Yet, despite all this, I am not in the most literal sense a ‘global citizen’. I no doubt contain numerous quirks which give away my eclectic upbringing and life, but my body is planted just like everyone else’s. I am culturally British, Western in my intuitions, low church Protestant[3] in my religiosity and middle class (dare I say ‘posh’) in my preferences. My mind might understand a wide variety of cultures, religions and ways of life, but I still only walk in one pair of shoes. I always err on the side of excessive politeness. I value my personal independence and autonomy and instinctively believe in the equality of all people. The informal strum of a guitar will always stir my soul to worship more than the most beautiful church organ. And English tea and a fine glass of port will forever remain my two drinks of choice.


Why does this matter? Where am I going with this?

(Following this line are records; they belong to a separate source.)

Ergothioneine biosynthesis in Amycolatopsis tolypomycina

Class: Amino-acid biosynthesis. Proteins placed by automatic annotation (unreviewed entries).

Member: glutamate--cysteine ligase (EC 6.3.2.2). Genes: egtA (SAMN04489727_4964, A0A1H4V546)
  L-cysteine + L-glutamate + ATP = gamma-L-glutamyl-L-cysteine + ADP + phosphate + H(+) [RHEA:13285]
Member: L-histidine N(alpha)-methyltransferase (EC 2.1.1.44). Genes: egtD (SAMN04489727_4967, A0A1H4V513)
  L-histidine + 3 S-adenosyl-L-methionine = hercynine + 3 S-adenosyl-L-homocysteine + 3 H(+) [RHEA:38471]
Member: gamma-glutamyl hercynylcysteine S-oxide synthase (EC 1.14.99.50). Genes: egtB (SAMN04489727_4965, A0A1H4V3Z2)
  gamma-L-glutamyl-L-cysteine + hercynine + O2 = gamma-L-glutamyl-hercynylcysteine S-oxide + H2O [RHEA:42672]
Member: gamma-glutamyl hercynylcysteine S-oxide hydrolase (EC 3.5.1.118). Genes: egtC (SAMN04489727_4966, A0A1H4V3N5)
  gamma-L-glutamyl-hercynylcysteine S-oxide + H2O = S-(hercyn-2-yl)-L-cysteine S-oxide + L-glutamate [RHEA:42684]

The cultural undercurrents we swim within are rarely noticed by us, but they certainly help guide where we end up. When I lost my faith, my intuition was that this was the result of an individual journey. Through my own reading, thinking and everyday experience, I had encountered problems with my faith which all of a sudden had become insurmountable. That other people continued to be Christians was most likely a result of their continuing ignorance or indeed wilful blindness. Of course, this assumption was implicitly quite flattering – I was one of the enlightened ones – but I also didn’t want it to be true. I still hoped that out there somewhere was someone who knew something that I did not that might salvage my faith. But I wasn’t hopeful of finding any such person; after all, if they existed, you’d have thought they’d have come and turned back the tide of secularisation by now. After all, it’s no secret that religion has been in decline in the West.

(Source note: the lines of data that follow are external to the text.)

Ergothioneine biosynthesis in Phytohabitans rumicis

Class: Amino-acid biosynthesis. Proteins placed by automatic annotation (unreviewed entries).

Member: L-histidine N(alpha)-methyltransferase (EC 2.1.1.44). Genes: egtD (Prum_080460, A0A6V8LDL1)
  L-histidine + 3 S-adenosyl-L-methionine = hercynine + 3 S-adenosyl-L-homocysteine + 3 H(+) [RHEA:38471]
Member: gamma-glutamyl hercynylcysteine S-oxide synthase (EC 1.14.99.50). Genes: egtB (Prum_080480, A0A6V8LJQ4)
  gamma-L-glutamyl-L-cysteine + hercynine + O2 = gamma-L-glutamyl-hercynylcysteine S-oxide + H2O [RHEA:42672]
Member: gamma-glutamyl hercynylcysteine S-oxide hydrolase (EC 3.5.1.118). Genes: egtC (Prum_080470, A0A6V8LNW8)
  gamma-L-glutamyl-hercynylcysteine S-oxide + H2O = S-(hercyn-2-yl)-L-cysteine S-oxide + L-glutamate [RHEA:42684]
L-tryptophan biosynthesis in Qipengyuania pelagi

Class: Amino-acid biosynthesis. Proteins placed by automatic annotation (unreviewed entries).

Sub-pathway: L-tryptophan from chorismate
Step 2 of 5: anthranilate phosphoribosyltransferase (EC 2.4.2.18). Genes: trpD (GRI47_05415, A0A844Y6J7)
  N-(5-phospho-beta-D-ribosyl)anthranilate + diphosphate = 5-phospho-alpha-D-ribose 1-diphosphate + anthranilate [RHEA:11768]
Step 3 of 5: phosphoribosylanthranilate isomerase (EC 5.3.1.24). Genes: trpF (GRI47_07085, A0A844Y8J0)
  N-(5-phospho-beta-D-ribosyl)anthranilate = 1-(2-carboxyphenylamino)-1-deoxy-D-ribulose 5-phosphate [RHEA:21540]
Step 4 of 5: indole-3-glycerol-phosphate synthase (EC 4.1.1.48). Genes: trpC (GRI47_05420, A0A844Y7T3)
  1-(2-carboxyphenylamino)-1-deoxy-D-ribulose 5-phosphate + H(+) = (1S,2R)-1-C-(indol-3-yl)glycerol 3-phosphate + CO2 + H2O [RHEA:23476]
Step 5 of 5: tryptophan synthase (EC 4.2.1.20). Genes: trpB (GRI47_07090, A0A844Y5D5), trpA (GRI47_07095, A0A844Y756)
  (1S,2R)-1-C-(indol-3-yl)glycerol 3-phosphate + L-serine = D-glyceraldehyde 3-phosphate + L-tryptophan + H2O [RHEA:10532]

Or is it? The story of religious decline is often framed as a ‘Western’ phenomenon. But when you actually delve into the census figures, you discover it is much more specific, being confined almost exclusively to just White and Christian groups in the West. In the UK, the two largest Christian ethnic groups are White and Black British. Although White British outnumber Black British by a large margin, it is worth noting that while Christianity among White British declined by 16 percentage points between 2001 and 2011 (76% to 60% of White British identifying as Christian), Christian decline amongst Black British was just two percentage points (71% to 69%). In the same period, while irreligion increased among White British from 15% to 27%, among Black British the increase was much more moderate from 7.5% to 10.5%.[4] Meanwhile, like with Black British Christians, significant religious decline is simply not evident amongst British Muslim, Jewish or Hindu groups. The picture is similar in America where ‘religious’ decline over the last two decades is again almost exclusively white Christian decline. Non-white Christians and other non-Christian religious groups have remained largely stable over the same time period.

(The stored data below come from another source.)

L-tryptophan biosynthesis in Sinorhizobium fredii NGR234

Class: Amino-acid biosynthesis. Proteins placed by automatic annotation (unreviewed entries).

Sub-pathway: L-tryptophan from chorismate
Step 1 of 5: anthranilate synthase (EC 4.1.3.27). Genes: trpE (NGR_c23510, C3MFQ3)
  chorismate + L-glutamine = anthranilate + pyruvate + L-glutamate + H(+) [RHEA:21732]
L-tryptophan biosynthesis in Thauera linaloolentis 47Lol = DSM 12138

Class: Amino-acid biosynthesis. Proteins placed by automatic annotation (unreviewed entries).

Sub-pathway: L-tryptophan from chorismate
Step 1 of 5: anthranilate synthase (EC 4.1.3.27). Genes: trpE (C666_16940, N6YQW6)
  chorismate + L-glutamine = anthranilate + pyruvate + L-glutamate + H(+) [RHEA:21732]
Step 2 of 5: anthranilate phosphoribosyltransferase (EC 2.4.2.18). Genes: trpD (C666_17080, N6YQT5)
  N-(5-phospho-beta-D-ribosyl)anthranilate + diphosphate = 5-phospho-alpha-D-ribose 1-diphosphate + anthranilate [RHEA:11768]
Step 3 of 5: phosphoribosylanthranilate isomerase (EC 5.3.1.24). Genes: trpF (C666_02840, N6YF58)
  N-(5-phospho-beta-D-ribosyl)anthranilate = 1-(2-carboxyphenylamino)-1-deoxy-D-ribulose 5-phosphate [RHEA:21540]
Step 4 of 5: indole-3-glycerol-phosphate synthase (EC 4.1.1.48). Genes: trpC (C666_17085, N6YXC0)
  1-(2-carboxyphenylamino)-1-deoxy-D-ribulose 5-phosphate + H(+) = (1S,2R)-1-C-(indol-3-yl)glycerol 3-phosphate + CO2 + H2O [RHEA:23476]
Step 5 of 5: tryptophan synthase (EC 4.2.1.20). Genes: trpB (C666_12890, N6YWS2), trpA (C666_02830, N6Z708), trpB (C666_02835, N6ZD95)
  (1S,2R)-1-C-(indol-3-yl)glycerol 3-phosphate + L-serine = D-glyceraldehyde 3-phosphate + L-tryptophan + H2O [RHEA:10532]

It turns out that losing Christian faith as a White British Christian (like myself) is rather unoriginal. And this raises an important point. What I had perceived to be my own individual journey was actually intertwined with a much more specific cultural shift among primarily White Westerners shedding or (perhaps more accurately) moving on from the Christian heritage that has dominated a largely White Western Europe for centuries.


However, it wasn’t until after I’d returned to Christian faith that I began to realise much of the above. Despite growing up across cultures, I was surprisingly blind to the cultural elements of both my particular evangelical Christian faith and my deconversion experience. Like most Westerners, I had fallen into the habit of assuming that the popularity of my Western (and Western Christian) beliefs was evidence that they alone transcended cultural boundaries and were universal rather than parochial. But it was actually when I began to recognise the inescapable link between the ideas we hold and the places, cultures and status we occupy that I began to see Christianity in a new light. Through the discovery of much wider Christian cultures and traditions, instead of finding someone with the answers I was craving for, these new perspectives helped me begin to re-think the questions I was asking and the assumptions I was making.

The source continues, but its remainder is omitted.